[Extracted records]
○ ○ ○
## Reaction sequence 68
Step 4: Enzyme N6-(dihydrolipoyl)lysine <=> Enzyme N6-(lipoyl)lysine. Reaction R07618 (lpdA, QNI11_22885), as in step 6 of reaction sequence 4.
Step 5: From the product of step 3: 3-Methylbutanoyl-CoA <=> 3-Methylcrotonyl-CoA. 3-Methylbutanoyl-CoA + FAD <=> 3-Methylcrotonyl-CoA + FADH2 (R04095, EC 1.3.8.4, 1.3.8.7). Catalysed by acyl-CoA dehydrogenase: QNI11_04710, QNI11_06890, QNI11_25855, QNI11_25920, QNI11_26000, QNI11_26035, QNI11_26200, QNI11_26320; isovaleryl-CoA dehydrogenase: QNI11_12740, QNI11_26130, QNI11_26135, QNI11_27120, QNI11_27125.
Step 6: 3-Methylcrotonyl-CoA <=> 3-Methylglutaconyl-CoA. ATP + 3-Methylcrotonyl-CoA + HCO3- <=> ADP + Orthophosphate + 3-Methylglutaconyl-CoA (R04138, EC 6.4.1.4). Catalysed by 3-methylcrotonyl-CoA carboxylase alpha subunit: QNI11_12700, QNI11_26020, QNI11_26195, QNI11_26315; 3-methylcrotonyl-CoA carboxylase beta subunit: QNI11_12710, QNI11_26025, QNI11_26160, QNI11_26185, QNI11_26305, QNI11_27150.
Step 7: 3-Methylglutaconyl-CoA <=> (S)-3-Hydroxy-3-methylglutaryl-CoA. (S)-3-Hydroxy-3-methylglutaryl-CoA <=> 3-Methylglutaconyl-CoA + H2O (R02085, EC 4.2.1.18). Catalysed by methylglutaconyl-CoA hydratase: QNI11_12680, QNI11_26190, QNI11_26310.
Step 8: (S)-3-Hydroxy-3-methylglutaryl-CoA <=> Acetoacetate. (S)-3-Hydroxy-3-methylglutaryl-CoA <=> Acetyl-CoA + Acetoacetate (R01360, EC 4.1.3.4). Catalysed by hydroxymethylglutaryl-CoA lyase: QNI11_12685, QNI11_24275, QNI11_26015, QNI11_26405.

## Reaction sequence 69
Step 1: UDP <=> dUDP. Reaction R02018 (QNI11_09615, QNI11_17765), as in step 7 of reaction sequence 62.
Step 2: dUDP <=> dUTP. Reaction R02331 (ndk), as in step 8 of reaction sequence 62.
Step 3: dUTP <=> dUMP. dUTP + H2O <=> dUMP + Diphosphate (R02100, EC 3.6.1.23). Catalysed by dUTP diphosphatase: dut (QNI11_19415).
Step 4: dUMP <=> dTMP. dUMP + 5,10-Methylenetetrahydrofolate <=> Dihydrofolate + dTMP (R02101, EC 2.1.1.45). Catalysed by thymidylate synthase: QNI11_01360.
Step 5: dTMP <=> dTDP. ATP + dTMP <=> ADP + dTDP (R02094, EC 2.7.4.9). Catalysed by dTMP kinase: tmk (QNI11_14285).
Step 6: dTDP <=> dTTP. ATP + dTDP <=> ADP + dTTP (R02093, EC 2.7.4.6). Catalysed by nucleoside-diphosphate kinase: ndk.

## Reaction sequence 70
Step 1: L-Lysine <=> D-Lysine. Reaction R00460. No gene of this genome is placed on this step.
Step 2: D-Lysine <=> 6-Amino-2-oxohexanoate (R13034). Catalysed by D-lysine oxidase: QNI11_18825.
Step 3: 6-Amino-2-oxohexanoate <=> Delta1-Piperideine-2-carboxylate. 6-Amino-2-oxohexanoate <=> Delta1-Piperideine-2-carboxylate + H2O (R04175). Non-enzymatic.
Step 4: Delta1-Piperideine-2-carboxylate <=> L-Pipecolate. L-Pipecolate + NADP+ <=> Delta1-Piperideine-2-carboxylate + NADPH + H+ (R02203, EC 1.5.1.21). Catalysed by delta1-piperideine-2-carboxylate reductase: QNI11_16390.
Step 5: L-Pipecolate <=> (S)-2,3,4,5-Tetrahydropyridine-2-carboxylate. (S)-2,3,4,5-Tetrahydropyridine-2-carboxylate <=> L-Pipecolate (R08414). Catalysed by L-pipecolate oxidase: QNI11_23350.
Step 6: (S)-2,3,4,5-Tetrahydropyridine-2-carboxylate <=> L-2-Aminoadipate 6-semialdehyde. Reaction R02317. No gene of this genome is placed on this step.
Step 7: L-2-Aminoadipate 6-semialdehyde <=> L-2-Aminoadipate (R13037). Catalysed by L-aminoadipate-semialdehyde dehydrogenase: QNI11_24200.
Step 8: L-2-Aminoadipate <=> 2-Oxoadipate. L-2-Aminoadipate + 2-Oxoglutarate <=> 2-Oxoadipate + L-Glutamate (R01939, EC 2.6.1.39). Catalysed by 2-aminoadipate transaminase: QNI11_06685.
Step 9: 2-Oxoadipate <=> (R)-2-Hydroxyglutarate. 2-Oxoadipate + Oxygen <=> (R)-2-Hydroxyglutarate + CO2 (R13011, EC 1.13.11.93). Catalysed by 2-oxoadipate dioxygenase/decarboxylase: QNI11_24195.
Step 10: (R)-2-Hydroxyglutarate <=> 2-Oxoglutarate. Reaction R13036. No gene of this genome is placed on this step.
Step 11: 2-Oxoglutarate <=> Succinate. Reaction R12216. No gene of this genome is placed on this step.

## Reaction sequence 71
Step 1: L-Tyrosine <=> 3-(4-Hydroxyphenyl)pyruvate. L-Tyrosine + 2-Oxoglutarate <=> 3-(4-Hydroxyphenyl)pyruvate + L-Glutamate (R00734, EC 2.6.1.1, 2.6.1.9). Catalysed by aspartate aminotransferase: QNI11_01415, QNI11_24205; aspartate aminotransferase: QNI11_02085; histidinol-phosphate aminotransferase: QNI11_15850, hisC.
Step 2: 3-(4-Hydroxyphenyl)pyruvate <=> Homogentisate. 3-(4-Hydroxyphenyl)pyruvate + Oxygen <=> Homogentisate + CO2 (R02521, EC 1.13.11.27). Catalysed by 4-hydroxyphenylpyruvate dioxygenase: hppD (QNI11_07275).
Step 3: Homogentisate <=> 4-Maleylacetoacetate. Homogentisate + Oxygen <=> 4-Maleylacetoacetate (R02519, EC 1.13.11.5). Catalysed by homogentisate 1,2-dioxygenase: hmgA (QNI11_13755).
Step 4: 4-Maleylacetoacetate <=> 4-Fumarylacetoacetate (R03181, EC 5.2.1.2). Catalysed by maleylacetoacetate isomerase: maiA (QNI11_06700), maiA (QNI11_26400).
Step 5: 4-Fumarylacetoacetate <=> Acetoacetate + Fumarate. Acetoacetate + Fumarate <=> 4-Fumarylacetoacetate + H2O (R01364, EC 3.7.1.2). Catalysed by fumarylacetoacetase: fahA (QNI11_13750).

## Reaction sequence 72
Step 1: Chorismate <=> 4-Hydroxybenzoate. Reaction R01302. No gene of this genome is placed on this step.
Step 2: 4-Hydroxybenzoate + all-trans-Polyprenyl diphosphate <=> 4-Hydroxy-3-polyprenylbenzoate. all-trans-Polyprenyl diphosphate + 4-Hydroxybenzoate <=> 4-Hydroxy-3-polyprenylbenzoate + Diphosphate (R05000, EC 2.5.1.39). Catalysed by 4-hydroxybenzoate polyprenyltransferase: ubiA (QNI11_04085).
Step 3: 4-Hydroxy-3-polyprenylbenzoate <=> 2-Polyprenylphenol. Reaction R04985. No gene of this genome is placed on this step.
Step 4: 2-Polyprenylphenol <=> 2-Polyprenyl-6-hydroxyphenol. Reaction R08768. No gene of this genome is placed on this step.
Step 5: 2-Polyprenyl-6-hydroxyphenol <=> 2-Polyprenyl-6-methoxyphenol. 2-Polyprenyl-6-hydroxyphenol + S-Adenosyl-L-methionine <=> 2-Polyprenyl-6-methoxyphenol + S-Adenosyl-L-homocysteine (R08769, EC 2.1.1.222). Catalysed by 2-polyprenyl-6-hydroxyphenyl methylase / 3-demethylubiquinone-9 3-methyltransferase: ubiG (QNI11_21165).
Step 6: 2-Polyprenyl-6-methoxyphenol <=> 2-Methoxy-6-all-trans-polyprenyl-1,4-benzoquinol. 2-Polyprenyl-6-methoxyphenol + Oxygen <=> 2-Methoxy-6-all-trans-polyprenyl-1,4-benzoquinol + H2O (R12658, EC 1.14.13.-). Catalysed by 2-octaprenyl-6-methoxyphenol hydroxylase: QNI11_02690, QNI11_07585.
Step 7: 2-Methoxy-6-all-trans-polyprenyl-1,4-benzoquinol <=> 5-Methoxy-2-methyl-3-(all-trans-polyprenyl)benzene-1,4-diol. S-Adenosyl-L-methionine + 2-Methoxy-6-all-trans-polyprenyl-1,4-benzoquinol <=> S-Adenosyl-L-homocysteine + 5-Methoxy-2-methyl-3-(all-trans-polyprenyl)benzene-1,4-diol (R09737, EC 2.1.1.201). Catalysed by demethylmenaquinone methyltransferase / 2-methoxy-6-polyprenyl-1,4-benzoquinol methylase: ubiE (QNI11_21620).
Step 8: 5-Methoxy-2-methyl-3-(all-trans-polyprenyl)benzene-1,4-diol <=> 3-Demethylubiquinol. Reaction R12067. No gene of this genome is placed on this step.
Step 9: 3-Demethylubiquinol <=> Ubiquinol. S-Adenosyl-L-methionine + 3-Demethylubiquinol <=> S-Adenosyl-L-homocysteine + Ubiquinol (R12657, EC 2.1.1.64). Catalysed by 2-polyprenyl-6-hydroxyphenyl methylase / 3-demethylubiquinone-9 3-methyltransferase: ubiG.

## Reaction sequence 73
Step 1: D-Erythrose 4-phosphate <=> 4-Phospho-D-erythronate. Reaction R01825. No gene of this genome is placed on this step.
Step 2: 4-Phospho-D-erythronate <=> 2-Oxo-3-hydroxy-4-phosphobutanoate. Reaction R04210. No gene of this genome is placed on this step.
Step 3: 2-Oxo-3-hydroxy-4-phosphobutanoate <=> O-Phospho-4-hydroxy-L-threonine. O-Phospho-4-hydroxy-L-threonine + 2-Oxoglutarate <=> 2-Oxo-3-hydroxy-4-phosphobutanoate + L-Glutamate (R05085, EC 2.6.1.52). Catalysed by phosphoserine aminotransferase: QNI11_20015.
Step 4: O-Phospho-4-hydroxy-L-threonine <=> 2-Amino-3-oxo-4-phosphonooxybutyrate. O-Phospho-4-hydroxy-L-threonine + NAD+ <=> 2-Amino-3-oxo-4-phosphonooxybutyrate + NADH + H+ (R05681, EC 1.1.1.262). Catalysed by 4-hydroxythreonine-4-phosphate dehydrogenase: pdxA (QNI11_07830).
Step 5: 2-Amino-3-oxo-4-phosphonooxybutyrate <=> 3-Amino-2-oxopropyl phosphate. 2-Amino-3-oxo-4-phosphonooxybutyrate <=> 3-Amino-2-oxopropyl phosphate + CO2 (R07406, EC 1.1.1.262). Catalysed by 4-hydroxythreonine-4-phosphate dehydrogenase: pdxA.
Step 6: 3-Amino-2-oxopropyl phosphate <=> Pyridoxine phosphate. 3-Amino-2-oxopropyl phosphate + 1-Deoxy-D-xylulose 5-phosphate <=> Pyridoxine phosphate + Orthophosphate + 2 H2O (R05838, EC 2.6.99.2). Catalysed by pyridoxine 5-phosphate synthase: QNI11_02515.
Step 7: Pyridoxine phosphate <=> Pyridoxal phosphate. Pyridoxine phosphate + Oxygen <=> Hydrogen peroxide + Pyridoxal phosphate (R00278, EC 1.4.3.5). Catalysed by pyridoxamine 5'-phosphate oxidase: pdxH (QNI11_09595).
○ ○ ○
What needs to be done:
Up to and including the line with "Step 5: From", transcribe the entries above exactly, starting from their first line.

Solution to this exercise:
## Reaction sequence 68
Step 4: Enzyme N6-(dihydrolipoyl)lysine <=> Enzyme N6-(lipoyl)lysine. Reaction R07618 (lpdA, QNI11_22885), as in step 6 of reaction sequence 4.
Step 5: From the product of step 3: 3-Methylbutanoyl-CoA <=> 3-Methylcrotonyl-CoA. 3-Methylbutanoyl-CoA + FAD <=> 3-Methylcrotonyl-CoA + FADH2 (R04095, EC 1.3.8.4, 1.3.8.7). Catalysed by acyl-CoA dehydrogenase: QNI11_04710, QNI11_06890, QNI11_25855, QNI11_25920, QNI11_26000, QNI11_26035, QNI11_26200, QNI11_26320; isovaleryl-CoA dehydrogenase: QNI11_12740, QNI11_26130, QNI11_26135, QNI11_27120, QNI11_27125.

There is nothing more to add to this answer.